Manajemen PIPA menegaskan bahwa jajaran direksi yang saat ini menjabat tidak memiliki pengetahuan sebelumnya terkait kasus yang diberitakan. Informasi mengenai penggeledahan tersebut, menurut Perseroan, baru diketahui setelah pemberitaan muncul di media massa, sama seperti yang diketahui publik secara luas.
“Manajemen Perseroan yang saat ini menjabat berdasarkan hasil RUPSLB 26 Januari 2026 tidak memiliki informasi atau pengetahuan sebelumnya mengenai kasus tersebut,” ungkap manajemen dalam keterangannya Kamis (5/2).
PIPA juga menekankan bahwa nama Junaedi yang disebut dalam pemberitaan bukan lagi bagian dari Direksi Perseroan dan bukan merupakan Pemegang Saham Pengendali pada saat ini.
Dengan demikian, Perseroan menyatakan tidak ada keterkaitan langsung antara manajemen aktif PIPA dengan pihak-pihak yang disebut dalam kasus tersebut.
Lebih lanjut, Perseroan memastikan bahwa tidak ada anggota Direksi maupun Dewan Komisaris PIPA yang terlibat dalam perkara hukum sebagaimana diberitakan media.
Terkait potensi dampak hukum, manajemen menyatakan tengah mencermati perkembangan dan implikasi hukum secara seksama. PIPA membuka kemungkinan untuk menunjuk penasihat hukum independen apabila dibutuhkan, guna memastikan perlindungan kepentingan Perseroan dan para pemegang saham.
Di sisi kinerja, PIPA menegaskan bahwa penggeledahan terhadap penjamin emisi tidak berdampak material terhadap kondisi keuangan Perseroan. Aktivitas operasional, termasuk proses produksi dan penjualan, diklaim tetap berjalan normal tanpa gangguan.
Adapun potensi gugatan hukum yang mungkin timbul saat ini masih dalam tahap kajian oleh tim legal Perseroan. Hingga saat klarifikasi disampaikan, belum terdapat tuntutan hukum yang diajukan terhadap PIPA sehubungan dengan kasus tersebut.
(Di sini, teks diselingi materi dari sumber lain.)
De novo pyrimidine biosynthesis, glutamine (+ PRPP) => UMP (module M00051, partly present):
(1) L-Glutamine => Carbamoyl phosphate. 2 ATP + L-Glutamine + HCO3- + H2O <=> 2 ADP + Orthophosphate + L-Glutamate + Carbamoyl phosphate (R00575, EC 6.3.5.5). Catalysed by carbamoyl-phosphate synthase large subunit: RGUI_3996; carbamoyl-phosphate synthase small subunit: RGUI_1150.
(2) Carbamoyl phosphate => N-Carbamoyl-L-aspartate. Carbamoyl phosphate + L-Aspartate <=> Orthophosphate + N-Carbamoyl-L-aspartate (R01397, EC 2.1.3.2). Catalysed by aspartate carbamoyltransferase catalytic subunit: RGUI_2080.
(3) N-Carbamoyl-L-aspartate => (S)-Dihydroorotate. (S)-Dihydroorotate + H2O <=> N-Carbamoyl-L-aspartate (R01993, EC 3.5.2.3). Catalysed by dihydroorotase: RGUI_1841, RGUI_2078.
(4) (S)-Dihydroorotate => Orotate. (S)-Dihydroorotate + Quinone <=> Orotate + Hydroquinone (R01868, EC 1.3.5.2). Catalysed by dihydroorotate dehydrogenase: RGUI_0724.
(5) Orotate + 5-Phospho-alpha-D-ribose 1-diphosphate => Orotidine 5'-phosphate. Orotidine 5'-phosphate + Diphosphate <=> Orotate + 5-Phospho-alpha-D-ribose 1-diphosphate (R01870, EC 2.4.2.10). Catalysed by orotate phosphoribosyltransferase: RGUI_1842.
(6) Orotidine 5'-phosphate => UMP. Orotidine 5'-phosphate <=> UMP + CO2 (R00965, EC 4.1.1.23). Catalysed by orotidine-5'-phosphate decarboxylase: RGUI_3174.

Ubiquinone biosynthesis, O2-independent, prokaryotes, chorismate (+ polyprenyl-PP) => ubiquinol (module M00989, partly present):
(1) Chorismate <=> 4-Hydroxybenzoate. Reaction R01302. No gene of this genome is placed on this step.
(2) 4-Hydroxybenzoate + all-trans-Polyprenyl diphosphate => 4-Hydroxy-3-polyprenylbenzoate. all-trans-Polyprenyl diphosphate + 4-Hydroxybenzoate <=> 4-Hydroxy-3-polyprenylbenzoate + Diphosphate (R05000, EC 2.5.1.39). Catalysed by 4-hydroxybenzoate polyprenyltransferase: RGUI_2104.
(3) 4-Hydroxy-3-polyprenylbenzoate => 2-Polyprenylphenol. Reaction R04985. No gene of this genome is placed on this step.
(4) 2-Polyprenylphenol => 2-Polyprenyl-6-hydroxyphenol. 2-Polyprenylphenol + Prephenate + Acceptor <=> 2-Polyprenyl-6-hydroxyphenol + Phenylpyruvate + CO2 + Reduced acceptor (R13439, EC 1.97.1.15). Catalysed by 2-(all-trans-polyprenyl)phenol 6-hydroxylase (prephenate) UbiU: RGUI_1934; 2-(all-trans-polyprenyl)phenol 6-hydroxylase (prephenate) UbiV: RGUI_1933.
(5) 2-Polyprenyl-6-hydroxyphenol => 2-Polyprenyl-6-methoxyphenol. 2-Polyprenyl-6-hydroxyphenol + S-Adenosyl-L-methionine <=> 2-Polyprenyl-6-methoxyphenol + S-Adenosyl-L-homocysteine (R08769, EC 2.1.1.222). Catalysed by 2-polyprenyl-6-hydroxyphenyl methylase / 3-demethylubiquinone-9 3-methyltransferase: RGUI_2513.
(6) 2-Polyprenyl-6-methoxyphenol => 2-Methoxy-6-all-trans-polyprenyl-1,4-benzoquinol. 2-Polyprenyl-6-methoxyphenol + Prephenate + Acceptor <=> 2-Methoxy-6-all-trans-polyprenyl-1,4-benzoquinol + Phenylpyruvate + CO2 + Reduced acceptor (R13440, EC 1.97.1.15). Catalysed by 2-(all-trans-polyprenyl)phenol 6-hydroxylase (prephenate) UbiU: RGUI_1934; 2-(all-trans-polyprenyl)phenol 6-hydroxylase (prephenate) UbiV: RGUI_1933.
(7) 2-Methoxy-6-all-trans-polyprenyl-1,4-benzoquinol => 5-Methoxy-2-methyl-3-(all-trans-polyprenyl)benzene-1,4-diol. S-Adenosyl-L-methionine + 2-Methoxy-6-all-trans-polyprenyl-1,4-benzoquinol <=> S-Adenosyl-L-homocysteine + 5-Methoxy-2-methyl-3-(all-trans-polyprenyl)benzene-1,4-diol (R09737, EC 2.1.1.201). Catalysed by demethylmenaquinone methyltransferase / 2-methoxy-6-polyprenyl-1,4-benzoquinol methylase: RGUI_2243.
(8) 5-Methoxy-2-methyl-3-(all-trans-polyprenyl)benzene-1,4-diol => 3-Demethylubiquinol. 5-Methoxy-2-methyl-3-(all-trans-polyprenyl)benzene-1,4-diol + Prephenate + Acceptor <=> 3-Demethylubiquinol + Phenylpyruvate + CO2 + Reduced acceptor (R13441, EC 1.97.1.15). Catalysed by 2-(all-trans-polyprenyl)phenol 6-hydroxylase (prephenate) UbiU: RGUI_1934; 2-(all-trans-polyprenyl)phenol 6-hydroxylase (prephenate) UbiV: RGUI_1933.
(9) 3-Demethylubiquinol => Ubiquinol. S-Adenosyl-L-methionine + 3-Demethylubiquinol <=> S-Adenosyl-L-homocysteine + Ubiquinol (R12657, EC 2.1.1.64). Catalysed by 2-polyprenyl-6-hydroxyphenyl methylase / 3-demethylubiquinone-9 3-methyltransferase: RGUI_2513.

Seperti diketahui, penyidik Dittipideksus Bareskrim Polri menemukan fakta bahwa PT Multi Makmur Lemindo Tbk sejatinya dinilai tidak memenuhi kelayakan untuk melantai di Bursa Efek Indonesia, khususnya karena valuasi aset perusahaan tidak memenuhi persyaratan pencatatan.
Meski demikian, dalam proses penawaran umum perdana saham, PIPA tetap berhasil menghimpun dana sekitar Rp97 miliar. Dalam aksi korporasi tersebut, PT Shinhan Sekuritas Indonesia bertindak sebagai penjamin emisi efek (underwriter).
Sebagai bagian dari proses penyidikan, Bareskrim Polri telah melakukan penggeledahan di kantor PT Shinhan Sekuritas Indonesia guna mencari dan mengumpulkan alat bukti terkait dugaan peran perusahaan sekuritas tersebut dalam proses IPO PIPA.
PT Multi Makmur Lemindo (PIPA) didirikan pada Juni 2005. Awalnya perusahaan ini memproduksi lem PVC dan PVAc dengan merek INTRPLAS saja. Kini, perusahaan juga memproduksi pipa PVC (Supernova, Asiavin, dan Intralon), tangki air PVC (Bahana), ember cor (Daichi, Intra-153), dan tangki air.
PIPA mencatatkan sahamnya di BEI (IPO) pada 10 April 2023 sebanyak 925.000.000 Saham, atau 27,01% dari modal disetor penuh pada harga perdana Rp105 per saham.
Dana yang diraup dari IPO tersebut sebesar Rp97.125.000.000 dan bertindak sebagai Penjamin Emisi Utama PT. Shinhan Sekuritas Indonesia.
Pemegang saham per 30 September 2024
– Junaedi 1.000.000.000 saham atau 29,20%
– Masyarakat 925.029.454 saham atau 27,01%
– Susyanalief 700.000.000 saham atau 20,44%
– Imanuel Kevin Mayola 300.000.000 saham atau 8,76%
– Hendrik Saputra 250.000.000 saham atau7,30%
– Nanang Saputra 250.000.000 saham atau 7,30%.
- Siswa SMPN 2 Bulukumba Gelar Ramadhan Berbagi, Bangun Semangat Kepedulian di Bul...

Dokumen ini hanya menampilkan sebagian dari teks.